Rationale: To conduct PCR on the lysate

Procedure:

• The lysate was taken out of the shaking incubator.
• One mL of unfiltered lysate was taken out and placed in another tube.
• Then, it was placed in a centrifuge at 10,000 g for 10 minutes.
• After, the supernatant was taken out, carefully avoiding the pellet that formed at the bottom.
• The supernatant was then boiled for 10 minutes,
• After boiling, 2 µL of the enriched lysate ( in each of the three tubes) was added to the 2X Master Mix (12.5 µL of Taq polymerase and dNTP)
• 4 µL of primer was added to their respective tubes.
• 4.5 µL of ddH2O was added to each tube.

Results and Analysis:

Rather than putting 1 µL of enriched lysate solution, 2 µL were put into the primers.
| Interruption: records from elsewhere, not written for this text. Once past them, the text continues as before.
## Isoleucine biosynthesis, pyruvate => 2-oxobutanoate (module M00535, complete in this genome)
(1) Pyruvate => (R)-2-Methylmalate. Acetyl-CoA + Pyruvate + H2O <=> (R)-2-Methylmalate + CoA (R07399, EC 2.3.3.21). Catalysed by (R)-citramalate synthase: Mpal_2402.
(2) (R)-2-Methylmalate => 2-Methylmaleate. (R)-2-Methylmalate <=> 2-Methylmaleate + H2O (R03896, EC 4.2.1.35). Catalysed by 3-isopropylmalate/(R)-2-methylmalate dehydratase large subunit: Mpal_0185; 3-isopropylmalate/(R)-2-methylmalate dehydratase small subunit: Mpal_0186.
(3) 2-Methylmaleate => D-erythro-3-Methylmalate. 2-Methylmaleate + H2O <=> D-erythro-3-Methylmalate (R03898, EC 4.2.1.35). Catalysed by 3-isopropylmalate/(R)-2-methylmalate dehydratase large subunit: Mpal_0185; 3-isopropylmalate/(R)-2-methylmalate dehydratase small subunit: Mpal_0186.
(4) D-erythro-3-Methylmalate => 2-Oxobutanoate. 2-Oxobutanoate + CO2 + NADH + H+ <=> D-erythro-3-Methylmalate + NAD+ (R00994, EC 1.1.1.85). Catalysed by 3-isopropylmalate dehydrogenase: Mpal_0187.

## Leucine biosynthesis, 2-oxoisovalerate => 2-oxoisocaproate (module M00432, complete in this genome)
(1) 3-Methyl-2-oxobutanoic acid + Acetyl-CoA => alpha-Isopropylmalate. alpha-Isopropylmalate + CoA <=> Acetyl-CoA + 3-Methyl-2-oxobutanoic acid + H2O (R01213, EC 2.3.3.13). Catalysed by 2-isopropylmalate synthase: Mpal_2111.
(2) alpha-Isopropylmalate => (2R,3S)-3-Isopropylmalate. alpha-Isopropylmalate <=> 2-Isopropylmaleate + H2O (R03968, EC 4.2.1.33). Catalysed by 3-isopropylmalate/(R)-2-methylmalate dehydratase large subunit: Mpal_0185; 3-isopropylmalate/(R)-2-methylmalate dehydratase small subunit: Mpal_0186. Then: (2R,3S)-3-Isopropylmalate <=> 2-Isopropylmaleate + H2O (R04001, EC 4.2.1.33). Catalysed by 3-isopropylmalate/(R)-2-methylmalate dehydratase large subunit: Mpal_0185; 3-isopropylmalate/(R)-2-methylmalate dehydratase small subunit: Mpal_0186.
(3) (2R,3S)-3-Isopropylmalate => 4-Methyl-2-oxopentanoate. (2R,3S)-3-Isopropylmalate + NAD+ <=> (2S)-2-Isopropyl-3-oxosuccinate + NADH + H+ (R04426, EC 1.1.1.85). Catalysed by 3-isopropylmalate dehydrogenase: Mpal_0187. Then: 4-Methyl-2-oxopentanoate + CO2 <=> (2S)-2-Isopropyl-3-oxosuccinate (R01652). Non-enzymatic.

This time, a clear tack was used rather than a dyed one. When doing gel electrophoresis, the dye must be added to the primer.

Conclusion:

Because there were no phages on the plates, another approach to check for phages was taken. The first step to conduct PCR was to boil the enriched lysate was 95 degrees Fahrenheit. Then, 1 µL of the enriched lysate was added to the 2X Master Mix along with 6.5 µL of ddH2O. Primer was added to their respective tube. This was conducted three times, adding each component in equal volumes.

Future Plans:

In the future (10/31/18), gel electrophoresis will be performed using the lysate samples treated with primer.